It may sound contradictory that an increasing number of analysts are predicting a sharp fall in home prices even as the S&P/ASX 200 Index (Index:^AXJO) enters a bull market.
Coincidentally, the ASX 200 jumped 1.3% in the last hour of trade on Friday. This takes its total gain since last month’s low to just over 21%.
A bull market is defined as a gain of 20% or more from the latest trough, while a bear market requires an equivalent drop from the latest peak.
Can shares thrive when property dives?
There’s a furious debate whether the equities bull market is a false dawn and that ASX shares are facing a second meltdown.
Some might be thinking that the dimming outlook for property is evidence that the share market is just full of bull and will collapse again.
While property and equities are two distinct asset classes that aren’t generally correlated, they both have been severely impacted by the same factor – the COVID-19 pandemic.
Rise and fall on the coronavirus curve
One big reason why shares have rebounded over the past four weeks is because of the flattening of the coronavirus curve.
Logic might indicate that either the property doomsayers or the stock market bulls will end up with egg on their face.
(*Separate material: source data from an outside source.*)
Pyruvate oxidation, pyruvate => acetyl-CoA (module M00307, complete in this genome):
1. Pyruvate + Thiamin diphosphate => 2-(alpha-Hydroxyethyl)thiamine diphosphate. Pyruvate + Thiamin diphosphate <=> 2-(alpha-Hydroxyethyl)thiamine diphosphate + CO2 (R00014, EC 1.2.4.1, 2.2.1.6). Catalysed by pyruvate dehydrogenase E1 component: RB3424; acetolactate synthase I/II/III large subunit: RB12905; acetolactate synthase I/III small subunit: ilvN.
2. 2-(alpha-Hydroxyethyl)thiamine diphosphate + Enzyme N6-(lipoyl)lysine <=> [Dihydrolipoyllysine-residue acetyltransferase] S-acetyldihydrolipoyllysine + Thiamin diphosphate (R03270, EC 1.2.4.1). Catalysed by pyruvate dehydrogenase E1 component: RB3424.
3. [Dihydrolipoyllysine-residue acetyltransferase] S-acetyldihydrolipoyllysine => Acetyl-CoA + Enzyme N6-(dihydrolipoyl)lysine. Acetyl-CoA + Enzyme N6-(dihydrolipoyl)lysine <=> CoA + [Dihydrolipoyllysine-residue acetyltransferase] S-acetyldihydrolipoyllysine (R02569, EC 2.3.1.12). Catalysed by pyruvate dehydrogenase E2 component (dihydrolipoyllysine-residue acetyltransferase): aceF (RB3423).
- Alternative to steps 1-3: Pyruvate <=> Acetyl-CoA. Pyruvate + CoA + NAD+ <=> Acetyl-CoA + CO2 + NADH + H+ (R00209, EC 1.2.1.104). Catalysed by pyruvate dehydrogenase E1 component: RB3424; dihydrolipoyl dehydrogenase: lpd, dldH; pyruvate dehydrogenase E2 component (dihydrolipoyllysine-residue acetyltransferase): aceF. Alternatively: 2 Reduced ferredoxin + Acetyl-CoA + CO2 + 2 H+ <=> 2 Oxidized ferredoxin + Pyruvate + CoA (R01196, EC 1.2.7.11). Catalysed by 2-oxoglutarate/2-oxoacid ferredoxin oxidoreductase subunit alpha: korA; 2-oxoglutarate/2-oxoacid ferredoxin oxidoreductase subunit beta: korB.
4. Enzyme N6-(dihydrolipoyl)lysine <=> Enzyme N6-(lipoyl)lysine. Reaction R07618 (lpd, dldH), as in step 6 of module M00009.

Phosphatidylcholine (PC) biosynthesis, PE => PC (module M00091, complete in this genome):
1. Phosphatidylethanolamine <=> Phosphatidyl-N-methylethanolamine. S-Adenosyl-L-methionine + Phosphatidylethanolamine <=> S-Adenosyl-L-homocysteine + Phosphatidyl-N-methylethanolamine (R02056, EC 2.1.1.17). Catalysed by phosphatidylethanolamine/phosphatidyl-N-methylethanolamine N-methyltransferase: RB2897.
2. Phosphatidyl-N-methylethanolamine <=> Phosphatidyl-N-dimethylethanolamine. S-Adenosyl-L-methionine + Phosphatidyl-N-methylethanolamine <=> S-Adenosyl-L-homocysteine + Phosphatidyl-N-dimethylethanolamine (R03424, EC 2.1.1.71). Catalysed by phosphatidylethanolamine/phosphatidyl-N-methylethanolamine N-methyltransferase: RB2897.
3. Phosphatidyl-N-dimethylethanolamine <=> Phosphatidylcholine. S-Adenosyl-L-methionine + Phosphatidyl-N-dimethylethanolamine <=> S-Adenosyl-L-homocysteine + Phosphatidylcholine (R01320, EC 2.1.1.71). Catalysed by phosphatidylethanolamine/phosphatidyl-N-methylethanolamine N-methyltransferase: RB2897.

Phosphatidylethanolamine (PE) biosynthesis, PA => PS => PE (module M00093, complete in this genome):
1. Phosphatidate <=> CDP-diacylglycerol. CTP + Phosphatidate <=> Diphosphate + CDP-diacylglycerol (R01799, EC 2.7.7.41). Catalysed by phosphatidate cytidylyltransferase: RB11255, cdsA (RB12598), cdS (RB4583).
2. CDP-diacylglycerol <=> Phosphatidylserine. CDP-diacylglycerol + L-Serine <=> CMP + Phosphatidylserine (R01800, EC 2.7.8.8). Catalysed by CDP-diacylglycerol---serine O-phosphatidyltransferase: pss (RB3820).
3. Phosphatidylserine <=> Phosphatidylethanolamine. Phosphatidylserine <=> Phosphatidylethanolamine + CO2 (R02055, EC 4.1.1.65). Catalysed by phosphatidylserine decarboxylase: psd (RB3822), psd (RB8482).

Arginine biosynthesis, ornithine => arginine (module M00844, complete in this genome):
1. Carbamoyl phosphate + L-Ornithine <=> L-Citrulline. Carbamoyl phosphate + L-Ornithine <=> Orthophosphate + L-Citrulline (R01398, EC 2.1.3.3). Catalysed by ornithine carbamoyltransferase: argF (RB5986).
2. L-Citrulline + L-Aspartate <=> N-(L-Arginino)succinate. ATP + L-Citrulline + L-Aspartate <=> AMP + Diphosphate + N-(L-Arginino)succinate (R01954, EC 6.3.4.5). Catalysed by argininosuccinate synthase: argG (RB8293).
3. N-(L-Arginino)succinate <=> L-Arginine + Fumarate. N-(L-Arginino)succinate <=> Fumarate + L-Arginine (R01086, EC 4.3.2.1). Catalysed by argininosuccinate lyase: argH (RB10834).

GDP-Man biosynthesis, Fru-6P => GDP-Man (module M01000, complete in this genome):
1. D-Fructose 6-phosphate <=> D-Mannose 6-phosphate. D-Mannose 6-phosphate <=> D-Fructose 6-phosphate (R00772, EC 5.3.1.8). Catalysed by mannose-6-phosphate isomerase: pmi (RB9983).
2. D-Mannose 6-phosphate <=> D-Mannose 1-phosphate (R01818, EC 5.4.2.8). Catalysed by phosphomannomutase: RB9832.
3. D-Mannose 1-phosphate <=> GDP-mannose. GTP + D-Mannose 1-phosphate <=> Diphosphate + GDP-mannose (R00885, EC 2.7.7.13). Catalysed by mannose-1-phosphate guanylyltransferase: manC (RB6254).

Cysteine biosynthesis, serine => cysteine (module M00021, complete in this genome):
1. L-Serine <=> O-Acetyl-L-serine. L-Serine + Acetyl-CoA <=> O-Acetyl-L-serine + CoA (R00586, EC 2.3.1.30). Catalysed by serine O-acetyltransferase: RB5098.
2. O-Acetyl-L-serine + Hydrogen sulfide <=> L-Cysteine. O-Acetyl-L-serine + Hydrogen sulfide <=> L-Cysteine + Acetate (R00897, EC 2.5.1.47). Catalysed by cysteine synthase: cysM (RB10170), cysK (RB6932).

Phosphate acetyltransferase-acetate kinase pathway, acetyl-CoA => acetate (module M00579, complete in this genome):
1. Acetyl-CoA <=> Acetyl phosphate. Acetyl-CoA + Orthophosphate <=> CoA + Acetyl phosphate (R00230, EC 2.3.1.8). Catalysed by phosphate acetyltransferase: pta (RB9654); putative phosphotransacetylase: RB2588.
2. Acetyl phosphate <=> Acetate. ATP + Acetate <=> ADP + Acetyl phosphate (R00315, EC 2.7.2.1). Catalysed by acetate kinase: ackA (RB2582), ackA (RB9655).

Proline degradation, proline => glutamate (module M00970, complete in this genome):
1. L-Proline <=> (S)-1-Pyrroline-5-carboxylate. L-Proline + Quinone <=> (S)-1-Pyrroline-5-carboxylate + Hydroquinone (R01253, EC 1.5.5.2). Catalysed by RHH-type transcriptional regulator, proline utilization regulon repressor / proline dehydrogenase / delta 1-pyrroline-5-carboxylate dehydrogenase: putA (RB8262).
2. (S)-1-Pyrroline-5-carboxylate <=> L-Glutamate 5-semialdehyde. L-Glutamate 5-semialdehyde <=> (S)-1-Pyrroline-5-carboxylate + H2O (R03314). Non-enzymatic.
3. L-Glutamate 5-semialdehyde <=> L-Glutamate. L-Glutamate 5-semialdehyde + NADP+ + H2O <=> L-Glutamate + NADPH + H+ (R13148, EC 1.2.1.88). Catalysed by RHH-type transcriptional regulator, proline utilization regulon repressor / proline dehydrogenase / delta 1-pyrroline-5-carboxylate dehydrogenase: putA.

GDP-L-Fuc biosynthesis, GDP-Man => GDP-L-Fuc (module M01016, complete in this genome):
1. GDP-mannose <=> GDP-4-dehydro-6-deoxy-D-mannose. GDP-mannose <=> GDP-4-dehydro-6-deoxy-D-mannose + H2O (R00888, EC 4.2.1.47). Catalysed by GDPmannose 4,6-dehydratase: RB2512, RB2518.
2. GDP-4-dehydro-6-deoxy-D-mannose <=> GDP-L-fucose. GDP-L-fucose + NADP+ <=> GDP-4-dehydro-6-deoxy-D-mannose + NADPH + H+ (R05692, EC 1.1.1.271). Catalysed by GDP-L-fucose synthase: RB2521.

UDP-GlcA/GalA biosynthesis, UDP-Glc => UDP-GlcA => UDP-GalA (module M00999, complete in this genome):
1. UDP-glucose <=> UDP-glucuronate. UDP-glucose + H2O + 2 NAD+ <=> UDP-glucuronate + 2 NADH + 2 H+ (R00286, EC 1.1.1.22). Catalysed by UDPglucose 6-dehydrogenase: ugdH (RB1784).
2. UDP-glucuronate <=> UDP-D-galacturonate (R01385, EC 5.1.3.6). Catalysed by UDP-glucuronate 4-epimerase: RB9168.

Reductive citrate cycle (Arnon-Buchanan cycle) (module M00173, partly present):
1. Acetyl-CoA <=> Pyruvate. Reaction R01196 (korA, korB), as in the alternative to steps 1-3 of module M00307.
2. Pyruvate <=> Phosphoenolpyruvate. ATP + Pyruvate + Orthophosphate <=> AMP + Phosphoenolpyruvate + Diphosphate (R00206, EC 2.7.9.1). Catalysed by pyruvate, orthophosphate dikinase: ppdK (RB1998).
3. Phosphoenolpyruvate <=> Oxaloacetate. Orthophosphate + Oxaloacetate <=> H2O + Phosphoenolpyruvate + CO2 (R00345, EC 4.1.1.31). Catalysed by phosphoenolpyruvate carboxylase: ppc (RB4944).
- Alternative to steps 2-3: Pyruvate <=> Oxaloacetate. ATP + Pyruvate + HCO3- <=> ADP + Orthophosphate + Oxaloacetate (R00344, EC 6.4.1.1). Catalysed by pyruvate carboxylase: pyc (RB10592).
4. Oxaloacetate <=> (S)-Malate. Reaction R00342 (mdh), as in step 10 of module M00009.
5. (S)-Malate <=> Fumarate. Reaction R01082 (fumC), as in step 9 of module M00009.
6. Fumarate <=> Succinate. Reaction R02164 (sdhA, sdhB, sdhC), as in step 8 of module M00009.
7. Succinate <=> Succinyl-CoA. Reaction R00405 (sucD, sucC), as in step 7 of module M00009.
8. Succinyl-CoA <=> 2-Oxoglutarate. Reaction R01197 (korA, korB), as in the alternative to steps 4-5 of module M00009.
9. 2-Oxoglutarate <=> Isocitrate. Reaction R00267 (icd), as in step 3 of module M00009.
10. Isocitrate <=> cis-Aconitate. Reaction R01900 (citB), as in step 2 of module M00009.
11. cis-Aconitate <=> Citrate. Reaction R01325 (citB), as in step 2 of module M00009.
12. Citrate <=> (3S)-Citryl-CoA. Reaction R01322. No gene of this genome is placed on this step.
13. (3S)-Citryl-CoA <=> Oxaloacetate + Acetyl-CoA. Reaction R00354. No gene of this genome is placed on this step.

However, it is not only possible but probable that stocks can run higher while property tumbles. Before I explain why, it’s worth nothing what is driving CBA’s property forecast.
CBA’s bearish warning
The bank has special insight to the residential market as it’s the nation’s biggest lender. Its analysts are warning that home prices will fall by 10% over the next six months, or 20% on an annualised basis, reported the Australian Financial Review.
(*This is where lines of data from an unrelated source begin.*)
Galactose metabolism in Bacillus subtilis subsp. subtilis str. 168
Subsystem of Bacillus subtilis subsp. subtilis str. 168 SEED model (ModelSEED/ProjectNotebooks), a genome-scale metabolic model of Bacillus subtilis subsp. subtilis str. 168. It holds 5 reactions and 4 genes.
The model file names no subsystems; reactions are grouped by the subsystem or pathway that their identifiers have in BiGG, VMH, KEGG or MetaCyc.

reaction | equation | compartment | EC | gene rule | PMID
rxn00808: ATP:D-galactose 1-phosphotransferase | ATP + Galactose → ADP + D-Galactose 1-phosphate | cytosol | 2.7.1.6 | peg.3825 | -
rxn00355: UTP:alpha-D-hexose-1-phosphate uridylyltransferase | UTP + D-Galactose 1-phosphate → PPi + UDP-galactose | cytosol | 2.7.7.10 | peg.3824 | -
rxn00214: UDPglucose 4-epimerase | UDP-glucose ⇌ UDP-galactose | cytosol | 5.1.3.2 | peg.3891 | -
rxn00575: alpha-D-Glucoside glucohydrolase | H2O + Sucrose → D-Glucose + D-Fructose | cytosol | 3.2.1.20 | peg.3809 | -
rxn00575: alpha-D-Glucoside glucohydrolase | H2O + Sucrose → D-Glucose + D-Fructose | cytosol | 3.2.1.20 | peg.3809 | -
ShewyModel (benbowen/shewymodelfitness): SUBSYSTEM: Anaplerotic reactions
Organism: Shewanella oneidensis MR-1
5 reactions and 7 genes.

1. Isocitrate lyase, EC 4.1.3.1
   Isocitrate → Glyoxylate + Succinate  (C)
   Genes: GENE_ASSOCIATION: (SO1484)

2. malate synthase, EC 2.3.3.9
   Acetyl-CoA + Glyoxylate + H2O → CoA + H+ + L-Malate  (C)
   Genes: GENE_ASSOCIATION: (SO1483)

3. malic enzyme (NADP), EC 1.1.1.40
   L-Malate + NADP+ → CO2 + NADPH + Pyruvate  (C)
   Genes: GENE_ASSOCIATION: (SO4118) or (SO3855)

4. phosphoenolpyruvate carboxylase, EC 4.1.1.31
   CO2 + H2O + Phosphoenolpyruvate → H+ + Oxaloacetate + Phosphate  (C)
   Genes: GENE_ASSOCIATION: (SO0274)

5. phosphoenolpyruvate carboxykinase, EC 4.1.1.49
   ATP + Oxaloacetate → ADP + CO2 + Phosphoenolpyruvate  (C)
   Genes: GENE_ASSOCIATION: (SO0162)

Genes: GENE_ASSOCIATION:, SO1484, SO1483, SO4118, SO3855, SO0274, SO0162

The painful fall will be felt most in Melbourne and Sydney, with the former tipped to take an 11% blow, while Sydney and Canberra cop a 10% drop each.
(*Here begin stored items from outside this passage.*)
photosystem II | 2 H2O, water [chloroplast] + 4 H+, proton [chloroplast] + 4 Photon [chloroplast] + 2 Plastoquinone-9 [chloroplast] + 0.00585607 prot_G00237 [chloroplast] + 0.0043989 prot_G00266 [chloroplast] + 0.00847227 prot_G00352 [chloroplast] + 0.00851752 prot_G00360 [chloroplast] + 0.00411388 prot_G00580 [chloroplast] + 0.00354605 prot_G00643 [chloroplast] + 0.00334461 prot_G00708 [chloroplast] + 0.0106049 prot_G00787 [chloroplast] + 0.00747528 prot_G00957 [chloroplast] + 0.0254697 prot_G01577 [chloroplast] + 0.0118793 prot_G01579 [chloroplast] + 0.0033811 prot_G01591 [chloroplast] + 0.011988 prot_G01631 [chloroplast] + 0.0170967 prot_G01648 [chloroplast] + 0.00342562 prot_P56779 [chloroplast] + 0.00150243 prot_P56781 [chloroplast] + 0.0025454 prot_P56782 [chloroplast] + 0.00239724 prot_P56790 [chloroplast] + 0.00163125 prot_P60129 [chloroplast] + 0.00139477 prot_P61839 [chloroplast] + 0.00161446 prot_P62095 [chloroplast] + 0.00152104 prot_P62100 [chloroplast] + 0.00138054 prot_P62109 [chloroplast] + 0.00172321 prot_P62113 [chloroplast] → O2, oxygen [chloroplast] + 4 H+, proton [thylakoidLumen] + 2 Plastoquinol-9 [chloroplast] | several | 1.10.3.9 | ATTul_0_CG10090 and ATTul_0_CG10180 and ATTul_0_CG10590 and ATTul_0_CG10600 and ATTul_0_CG10850 and ATTul_0_1G15560 and ATTul_0_1G42870 and ATTul_0_1G60580 and ATTul_0_1G71310 and ATTul_0_2G14110 and ATTul_0_2G29660 and ATTul_0_3G30210 and ATTul_0_3G45920 and ATTul_0_4G15100 and AtCg00070 and AtCg00080 and AtCg00220 and AtCg00300 and AtCg00550 and AtCg00560 and AtCg00570 and AtCg00580 and AtCg00690 and AtCg00700 | -
photosystem II | 2 H2O, water [chloroplast] + 4 H+, proton [chloroplast] + 4 Photon [chloroplast] + 2 Plastoquinone-9 [chloroplast] + 0.00585607 prot_G00237 [chloroplast] + 0.0043989 prot_G00266 [chloroplast] + 0.00847227 prot_G00352 [chloroplast] + 0.00851752 prot_G00360 [chloroplast] + 0.00411388 prot_G00580 [chloroplast] + 0.00354605 prot_G00643 [chloroplast] + 0.00334461 prot_G00708 [chloroplast] + 0.0106049 prot_G00787 [chloroplast] + 0.00747528 prot_G00957 [chloroplast] + 0.0118793 prot_G01579 [chloroplast] + 0.0033811 prot_G01591 [chloroplast] + 0.011988 prot_G01631 [chloroplast] + 0.0254697 prot_G01636 [chloroplast] + 0.00878283 prot_G01652 [chloroplast] + 0.00342562 prot_P56779 [chloroplast] + 0.00150243 prot_P56781 [chloroplast] + 0.0025454 prot_P56782 [chloroplast] + 0.00239724 prot_P56790 [chloroplast] + 0.00163125 prot_P60129 [chloroplast] + 0.00139477 prot_P61839 [chloroplast] + 0.00161446 prot_P62095 [chloroplast] + 0.00152104 prot_P62100 [chloroplast] + 0.00138054 prot_P62109 [chloroplast] + 0.00172321 prot_P62113 [chloroplast] → O2, oxygen [chloroplast] + 4 H+, proton [thylakoidLumen] + 2 Plastoquinol-9 [chloroplast] | several | 1.10.3.9 | ATTul_0_CG10090 and ATTul_0_CG10260 and ATTul_0_CG10500 and ATTul_0_CG10600 and ATTul_0_CG10850 and ATTul_0_1G15560 and ATTul_0_1G42870 and ATTul_0_1G60580 and ATTul_0_1G71310 and ATTul_0_2G14110 and ATTul_0_2G29660 and ATTul_0_3G30210 and ATTul_0_3G45920 and ATTul_0_4G15100 and AtCg00070 and AtCg00080 and AtCg00220 and AtCg00300 and AtCg00550 and AtCg00560 and AtCg00570 and AtCg00580 and AtCg00690 and AtCg00700 | -
photosystem II | 2 H2O, water [chloroplast] + 4 H+, proton [chloroplast] + 4 Photon [chloroplast] + 2 Plastoquinone-9 [chloroplast] + 0.00585607 prot_G00237 [chloroplast] + 0.0043989 prot_G00266 [chloroplast] + 0.00847227 prot_G00352 [chloroplast] + 0.00851752 prot_G00360 [chloroplast] + 0.00411388 prot_G00580 [chloroplast] + 0.00354605 prot_G00643 [chloroplast] + 0.00334461 prot_G00708 [chloroplast] + 0.0106049 prot_G00787 [chloroplast] + 0.00747528 prot_G00957 [chloroplast] + 0.0118793 prot_G01579 [chloroplast] + 0.0033811 prot_G01591 [chloroplast] + 0.011988 prot_G01631 [chloroplast] + 0.0115804 prot_G01647 [chloroplast] + 0.0170967 prot_G01665 [chloroplast] + 0.00342562 prot_P56779 [chloroplast] + 0.00150243 prot_P56781 [chloroplast] + 0.0025454 prot_P56782 [chloroplast] + 0.00239724 prot_P56790 [chloroplast] + 0.00163125 prot_P60129 [chloroplast] + 0.00139477 prot_P61839 [chloroplast] + 0.00161446 prot_P62095 [chloroplast] + 0.00152104 prot_P62100 [chloroplast] + 0.00138054 prot_P62109 [chloroplast] + 0.00172321 prot_P62113 [chloroplast] → O2, oxygen [chloroplast] + 4 H+, proton [thylakoidLumen] + 2 Plastoquinol-9 [chloroplast] | several | 1.10.3.9 | ATTul_0_CG10090 and ATTul_0_CG10100 and ATTul_0_CG10600 and ATTul_0_CG10660 and ATTul_0_CG10850 and ATTul_0_1G15560 and ATTul_0_1G42870 and ATTul_0_1G60580 and ATTul_0_1G71310 and ATTul_0_2G14110 and ATTul_0_2G29660 and ATTul_0_3G30210 and ATTul_0_3G45920 and ATTul_0_4G15100 and AtCg00070 and AtCg00080 and AtCg00220 and AtCg00300 and AtCg00550 and AtCg00560 and AtCg00570 and AtCg00580 and AtCg00690 and AtCg00700 | -
photosystem II | 2 H2O, water [chloroplast] + 4 H+, proton [chloroplast] + 4 Photon [chloroplast] + 2 Plastoquinone-9 [chloroplast] + 0.00585607 prot_G00237 [chloroplast] + 0.0043989 prot_G00266 [chloroplast] + 0.00847227 prot_G00352 [chloroplast] + 0.00851752 prot_G00360 [chloroplast] + 0.00411388 prot_G00580 [chloroplast] + 0.00354605 prot_G00643 [chloroplast] + 0.00334461 prot_G00708 [chloroplast] + 0.0106049 prot_G00787 [chloroplast] + 0.00747528 prot_G00957 [chloroplast] + 0.0118793 prot_G01579 [chloroplast] + 0.011988 prot_G01631 [chloroplast] + 0.0033811 prot_G01646 [chloroplast] + 0.0115804 prot_G01647 [chloroplast] + 0.0170967 prot_G01648 [chloroplast] + 0.00342562 prot_P56779 [chloroplast] + 0.00150243 prot_P56781 [chloroplast] + 0.0025454 prot_P56782 [chloroplast] + 0.00239724 prot_P56790 [chloroplast] + 0.00163125 prot_P60129 [chloroplast] + 0.00139477 prot_P61839 [chloroplast] + 0.00161446 prot_P62095 [chloroplast] + 0.00152104 prot_P62100 [chloroplast] + 0.00138054 prot_P62109 [chloroplast] + 0.00172321 prot_P62113 [chloroplast] → O2, oxygen [chloroplast] + 4 H+, proton [thylakoidLumen] + 2 Plastoquinol-9 [chloroplast] | several | 1.10.3.9 | ATTul_0_CG10090 and ATTul_0_CG10100 and ATTul_0_CG10590 and ATTul_0_CG10670 and ATTul_0_CG10850 and ATTul_0_1G15560 and ATTul_0_1G42870 and ATTul_0_1G60580 and ATTul_0_1G71310 and ATTul_0_2G14110 and ATTul_0_2G29660 and ATTul_0_3G30210 and ATTul_0_3G45920 and ATTul_0_4G15100 and AtCg00070 and AtCg00080 and AtCg00220 and AtCg00300 and AtCg00550 and AtCg00560 and AtCg00570 and AtCg00580 and AtCg00690 and AtCg00700 | -
photosystem II | 2 H2O, water [chloroplast] + 4 H+, proton [chloroplast] + 4 Photon [chloroplast] + 2 Plastoquinone-9 [chloroplast] + 0.00585607 prot_G00237 [chloroplast] + 0.0043989 prot_G00266 [chloroplast] + 0.00847227 prot_G00352 [chloroplast] + 0.00851752 prot_G00360 [chloroplast] + 0.00411388 prot_G00580 [chloroplast] + 0.00354605 prot_G00643 [chloroplast] + 0.00334461 prot_G00708 [chloroplast] + 0.0106049 prot_G00787 [chloroplast] + 0.00747528 prot_G00957 [chloroplast] + 0.0254697 prot_G01577 [chloroplast] + 0.0118793 prot_G01579 [chloroplast] + 0.011988 prot_G01631 [chloroplast] + 0.0033811 prot_G01646 [chloroplast] + 0.00878283 prot_G01652 [chloroplast] + 0.00342562 prot_P56779 [chloroplast] + 0.00150243 prot_P56781 [chloroplast] + 0.0025454 prot_P56782 [chloroplast] + 0.00239724 prot_P56790 [chloroplast] + 0.00163125 prot_P60129 [chloroplast] + 0.00139477 prot_P61839 [chloroplast] + 0.00161446 prot_P62095 [chloroplast] + 0.00152104 prot_P62100 [chloroplast] + 0.00138054 prot_P62109 [chloroplast] + 0.00172321 prot_P62113 [chloroplast] → O2, oxygen [chloroplast] + 4 H+, proton [thylakoidLumen] + 2 Plastoquinol-9 [chloroplast] | several | 1.10.3.9 | ATTul_0_CG10090 and ATTul_0_CG10180 and ATTul_0_CG10500 and ATTul_0_CG10670 and ATTul_0_CG10850 and ATTul_0_1G15560 and ATTul_0_1G42870 and ATTul_0_1G60580 and ATTul_0_1G71310 and ATTul_0_2G14110 and ATTul_0_2G29660 and ATTul_0_3G30210 and ATTul_0_3G45920 and ATTul_0_4G15100 and AtCg00070 and AtCg00080 and AtCg00220 and AtCg00300 and AtCg00550 and AtCg00560 and AtCg00570 and AtCg00580 and AtCg00690 and AtCg00700 | -
photosystem II | 2 H2O, water [chloroplast] + 4 H+, proton [chloroplast] + 4 Photon [chloroplast] + 2 Plastoquinone-9 [chloroplast] + 0.00585607 prot_G00237 [chloroplast] + 0.0043989 prot_G00266 [chloroplast] + 0.00847227 prot_G00352 [chloroplast] + 0.00851752 prot_G00360 [chloroplast] + 0.00411388 prot_G00580 [chloroplast] + 0.00354605 prot_G00643 [chloroplast] + 0.00334461 prot_G00708 [chloroplast] + 0.0106049 prot_G00787 [chloroplast] + 0.00747528 prot_G00957 [chloroplast] + 0.0118793 prot_G01579 [chloroplast] + 0.0033811 prot_G01591 [chloroplast] + 0.011988 prot_G01631 [chloroplast] + 0.0115804 prot_G01647 [chloroplast] + 0.0170967 prot_G01648 [chloroplast] + 0.00342562 prot_P56779 [chloroplast] + 0.00150243 prot_P56781 [chloroplast] + 0.0025454 prot_P56782 [chloroplast] + 0.00239724 prot_P56790 [chloroplast] + 0.00163125 prot_P60129 [chloroplast] + 0.00139477 prot_P61839 [chloroplast] + 0.00161446 prot_P62095 [chloroplast] + 0.00152104 prot_P62100 [chloroplast] + 0.00138054 prot_P62109 [chloroplast] + 0.00172321 prot_P62113 [chloroplast] → O2, oxygen [chloroplast] + 4 H+, proton [thylakoidLumen] + 2 Plastoquinol-9 [chloroplast] | several | 1.10.3.9 | ATTul_0_CG10090 and ATTul_0_CG10100 and ATTul_0_CG10590 and ATTul_0_CG10600 and ATTul_0_CG10850 and ATTul_0_1G15560 and ATTul_0_1G42870 and ATTul_0_1G60580 and ATTul_0_1G71310 and ATTul_0_2G14110 and ATTul_0_2G29660 and ATTul_0_3G30210 and ATTul_0_3G45920 and ATTul_0_4G15100 and AtCg00070 and AtCg00080 and AtCg00220 and AtCg00300 and AtCg00550 and AtCg00560 and AtCg00570 and AtCg00580 and AtCg00690 and AtCg00700 | -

Watch the unemployment rate
The gloomy prediction is driven by the spike in unemployment as the federal government essentially shut down the economy to contain the virus outbreak.
While the Morrison government is spending an unprecedented $130 billion on its JobKeeper initiative to protect jobs, this isn’t enough to sway CBA’s bearish view on property.
CBA isn’t alone in flagging the potential bear market for our beloved housing market. Why then shouldn’t equity bulls be more worried?
Tale of two cities
This is because financial markets do not always mirror the real economy. The miserable jobs market will hinder the ability for prospective home buyers to get a loan, and this will have a more direct impact on house prices than on the share market.
The big divide
But there’s another more important reason why stocks can outperform. It’s to do with the flood of money that central banks and governments are pumping into the financial system.
The wave of cheap money won’t make it easier for a newly unemployed person to get a home loan, but it will make a significant difference to the share market.
Given that the rocketing unemployment rate will take quite a bit of time to improve, the ASX is shaping up to be a better investment proposition than property for the interim.